As one hour moved into the next, another team took over, JoAnne and Kelly, but the care never ended. Throughout the night they checked on me and again made sure my pain remained low. I attempted to draft part of chapter twenty and did well until my body said otherwise and back to sleep I went.

Somehow Wednesday made its way into my life and with it Carrie and Luz entered my room to take up their caretaker duties. They assisted with my trips to the bathroom and restlessness brought on by anesthesia and the gas used during my procedure. Dr. Jurani arrived late in the afternoon and chatted with me explaining the results of the surgery. His bedside manner is exceptional.

Shawnee Mission Medical Center’s motto is, “Much more than medicine” and it is so true. My pain management was always forefront from the doctor to the staff. Assistance was always available within a matter of minutes when and if I needed it. Consideration and politeness was always given, like knocking on my door before entering. My room was always neat.

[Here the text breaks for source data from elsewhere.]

AT1G56400, AT3G29830, AT1G30190, GNA1, AT3G13820, AT5G50460, AT1G31490, AT5G13548, ARO1, RGF9, RD22, AT1G22750, PFA-DSP2, AT4G38940, AT1G50780, AT2G03650, ETP2, AT3G53960, AT5G23110, AT3G59695, emb2742, AT3G43820, AT1G48810, AT1G55230, AT5G01380,
AT4G02655, IGMT4, PI-4KBETA2, AT1G48980, AT4G16451, AT5G26582, AT4G04980, AT2G03230, DEG11, AT1G64920, AT2G29590, AT5G38340, ABCG33, ACA9, MYB120, AT5G25420, AT3G42780, AT5G22870, MLO15, PKT4, AT5G16890, AT2G32020, AT1G48598, ATTPPA, RTFL18,
AT5G67540, AT4G16680, AT1G53790, GSTU25, AT2G21210, UGT73C2, AT2G12380, PGSIP8, CAX4, AT1G23040, CYP96A2, AT3G29340, AT3G17340, AT3G20300, AT2G37660, AT2G29040, AT1G15920, AT3G21010, AT3G09340, ELP1, AT3G13630, AT5G27870, KCS18, AT4G33860, PLC1,
AT4G10400, AT1G47310, AT3G22560, AT1G07747, GSTF12, AT5G58640, AT1G49015, ABI1, AGL6, AT3G47150, AT1G43000, MET18, AT1G30945, NAC044, LHCB3, AT1G21529, AT5G44440, AT5G62860, UMAMIT13, RBL4, AT5G11840, AT4G34419, AT5G56560, AT1G21260, AT3G30145,
SDN3, FUT4, PHT3;2, AT1G17430, AT1G21790, AT5G28931, AT4G08485, PECT1, AT2G13230, scpl28, SK15, bHLH39, AT4G33230, AT1G29715, CLE12, AT3G57580, AT2G15250, PAP13, HB53, AT5G51250, SRG1, AT1G67850, AT5G53260, UBQ12, WNK1,
AT1G45063, CRTISO, AT3G26580, AT1G19810, MYB19, AT5G56040, E13L3, AT3G30813, GLIP4, AT4G10370, BZO1, MES9, DLAH, CYP96A14P, PGSIP3, AT1G51790, AT5G37760, CYP71B37, AT3G44713, AT4G28430, AT1G04910, AT3G15720, NAC077, CYP71B8, HSP60,
AT1G33835, FKBP53, URH2, AT3G49890, AT5G05720, EMB1030, AT1G29475, AT4G18425, PTAC16, ARF9, bZIP1, ATPP2-B3, AT1G11803, AT1G78330, AT3G42570, AT3G02480, AT1G46984, CYP88A3, AT5G21080, AT5G39790, AT1G23510, AT5G15140, AT2G28010, AT4G21630, AT3G53040,
AGL105, AT4G37860, AT1G14200, RPL23AA, RRF, AT2G16310, ERO1, AT3G43220, AT5G31702, AT5G57080, PMT6, AT1G09390, RLP55, AT4G19006, AT4G22580, AT1G61650, THI1, AT1G01130, FRS5, AT2G24800, AT3G15040, AT4G31890, AT4G18000, AT2G36650, AT4G14530,
AT3G54802, AT2G13706, ROPGEF4, ZF14, ABCC2, CRY2, PUM8, scpl38, AT2G27270, AT1G62420, APS2, UMAMIT41, AT5G39473, PME61, GLIP3, AT4G30250, AT5G41530, AT4G17210, IDD2, AT2G03460, AT3G23270, AT3G53250, AT4G29700, AT3G26960, SPS3F,
AT2G17710, AT2G25330, ACX1, AT5G24100, AT3G26390, PELPK2, GGP3, UBP14, ABCG19, WHY1, AT4G34480, AT3G09570, AT2G25790, RPN10, AT5G58830, AT3G20990, AT3G13825, LUL2, BGLU15, AT3G18170, SVL5, AT4G05240, AT3G29800, AGL93, SCRL6,
AT2G23110, LCV3, AT5G34841, PBA1, AT3G55720, AT2G43470, AT4G39830, AT4G22305, AT3G60470, SQE2, AT4G13490, CPK34, AT5G44417, AT5G48900, AT5G65950, MIR162b, AT2G16760, AT4G21720, PUP6, SEF, AT5G63941, AT3G13590, AT5G44375, XRCC2, XTH21,
AT5G59845, AT1G48530, LOX1, MYB60, AT3G32387, AT4G00270, AT5G18160, CHR5, AOX1C, BBX9, AT3G53330, AT3G51325, AT1G11390, AT3G23530, FRB1, NPY5, AT5G51730, AT5G39630, AT5G10620, BEE1, AT3G62850, AT2G01667, VAG2, AT3G04840, AT4G22380,
AT4G33810, AT2G15128, AT3G11280, AT2G31990, TIM50, CSLG2, SCP2, STP4, AT4G04423, AT2G45840, AT1G64560, OCT5, HSD5, AT4G31320, AT3G13432, AT1G30790, 3xHMG-box2, MYR1, AT1G27690, LOG3, NF-YA8, AT1G78230, AT5G29060, AT1G26420, scpl20,
RIC1, AT4G05071, GXMT1, AT4G31080, AT1G16750, PLAT3, AT4G10140, LCBK2, AT1G49390, VTE5, UBC33, BET9, AT4G08071, LCR17, LRX1, CLPB2, RH8, AT4G16855, AT4G36170, MLO13, ASHR2, AT1G11482, AT1G49870, AT5G14020, TRM23,
BST1, AT5G26114, AT1G02470, AT4G21215, MYB114, AT1G19560, ALPHA-SNAP1, AT2G36792, AT5G11730, AT2G16220, HVA22G, AT5G16240, AT3G46500, AT1G30880, EMB2271, GDC1, HSFA6A, ATG18G, AT3G16600, AT3G32966, AT1G03830, SNRK2.3, AT5G35111, AT4G34380, AT1G11690,
AT1G54220, SAUR36, AT2G44930, HOL2, SUS4, AT4G02800, AT3G47540, AT2G30560, AT3G26820, ABCC15, AT1G29660, SYP73, AT2G26730, AT5G22210, TRE1, MIR166b, AT5G67090, XTH28, AT2G19410, AT1G28180, AT4G09950, WRKY25, AT2G04070, AT4G09455, GolS6,
AT1G52857, AGL82, AT5G20370, AT5G61680, AT5G26100, BAM3, AT2G24545, CRF7, AT5G59305, AT2G45290, AT3G53402, AT3G23255, RLP20, AT1G08890, AT2G05590, GSTF7, AT5G25430, AT5G16453, AT4G04460, KAT1, AT5G28605, BON1, AT4G22490, AT3G18535, AT1G05030,
AT4G18330, EXPB2, PAA2, AT5G02140, AT1G20240, AT3G25260, NAC058, AT3G58300, PAF1, AT4G24480, AT5G26330, GNL1, AT5G40450, ATG2, HVA22J, AT5G05280, LON4, AT1G55035, WRKY45, AT5G18840, AT1G15850, RHS6, AT3G45120, ENODL9, ATXR6,
AT5G53220, AT1G35790, AT5G55150, AT3G51870, AT2G19825, AHL1, AT1G60783, AT5G18980, AT4G13262, AT3G13898, DEL2, AT1G70180, AT5G55056, FUC95A, CYP71B25, AT3G01890, AT2G17630, KOR2, TRX5, CYP707A3, CHX25, AT1G28100, AT5G55510, AT3G52500, GA20OX2,
GEX1, AT3G61111, CNGC19, PAE1, AT5G65305, AT4G31510, AT2G11820, AT1G13640, HO3, AT5G44065, AT4G08280, AT1G80960, PRK2A, AT1G23830, CRK8, APRR2, MET1, AT5G03880, RPS4, AT1G18490, AT3G56180, AT3G19390, AT4G35110, LPR1, AT3G10320,
AT1G24650, AT5G38570, BCA4, AT5G12300, AT1G31530, CYP71B21, AT3G45680, PDE247, AT4G34170, UBP18, CYP89A3, AT5G28525, COBL11, ABCD1, SK42, AT1G09890, RWA4, EDA24, AT2G17010, BCAT-1, NRT1.6, AT1G29450, CXIP1, cycp3;1, ICK3,
UBC9, AGL18, AT3G59170, ACBP1, AT2G17210, AT2G32550, AT3G47180, PHOT1, CYP94B1, AT5G44410, ZIP7, AT1G62510, AT2G22360, AT1G48610, HB28, AT1G29010, NAC017, AT1G78400, ACS5, AT3G56080, AT2G03550, AT1G07160, AT1G52210, BGAL15, AT2G14500,
RBL1, AT3G29710, TPPD, AT4G29450, CIPK4, AT2G28060, PUP5, AT1G05040, UMAMIT47, AT1G49350, AT4G27640, AT1G62320, 4CL8, CRK31, AT2G04290, MIM, AT4G32800, PFA-DSP3, emb2444, AT2G05960, AT4G14250, AT1G76280, AT1G72100, AFB5, XYL4,
AT2G34030, AAP7, AT1G44510, AT1G49832, BG3, EDA5, AT1G69526, DOGT1, AGC1.7, AT2G31460, AT3G18957, AT1G33100, 3xHMG-box1, AT5G20430, AT1G63750, GLR3.4, PIP2E, AT1G44160, CYP96A3, RLP7, MCM5, AT1G58007, AT3G10680, HK2, AT5G40050,
AT1G71680, MYB17, AT3G14475, PAG1, ATL43, CYP81G1, RLP12, AT1G60520, AT4G05160, AT1G80380, ELC-Like, UGT84B2, AT5G46460, ABCB5, AT1G79190, AT1G50130, AT1G24230, ZF2, AT1G33925, AT1G52910, AT2G35900, AT3G23060, AT1G69730, LigB, AT5G57000,
SBP1, AT5G46600, COL1, SCRL23, AT2G45730, AT5G27889, AT3G45730, AT5G32850, AT5G42460, AT2G46550, AT5G25305, AT1G19835, AT1G53120, U6acat, AT1G06148, AT2G10660, AT1G33000, AT3G19480, AT1G19410, AT1G70550, AT2G42470, AT3G20975, CLE1, AT2G03130, AT5G47190,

The manager of the unit, Shannon Brisendine, took time from her busy schedule to make sure things operated as they should with the biggest concern regarding pain management. My 48 hour adventure as a patient exposed to pain, modesty and a surprise surgical procedure was soon ending.

The one thing I did not have to ask for and got was respect as a person, concern for my well-being and care as a human being. So here is my Shout Out and a Big Thank you to the staff at Shawnee Mission Medical Center: In the ER-Jodi, Dr. Cross and the X-ray technician. The second floor staff for 225-Ms. S. Brisendine, Teresa, Luz, Carrie, Kelly, JoAnne, Norma (my discharge nurse), the surgical team, Dr. C. Jurani and my recovery room nurse. If I’ve forgotten anyone, it was not intentional and I thank you.

As a side note, I returned to work five days post op, and I’ve changed my diet and eating habits.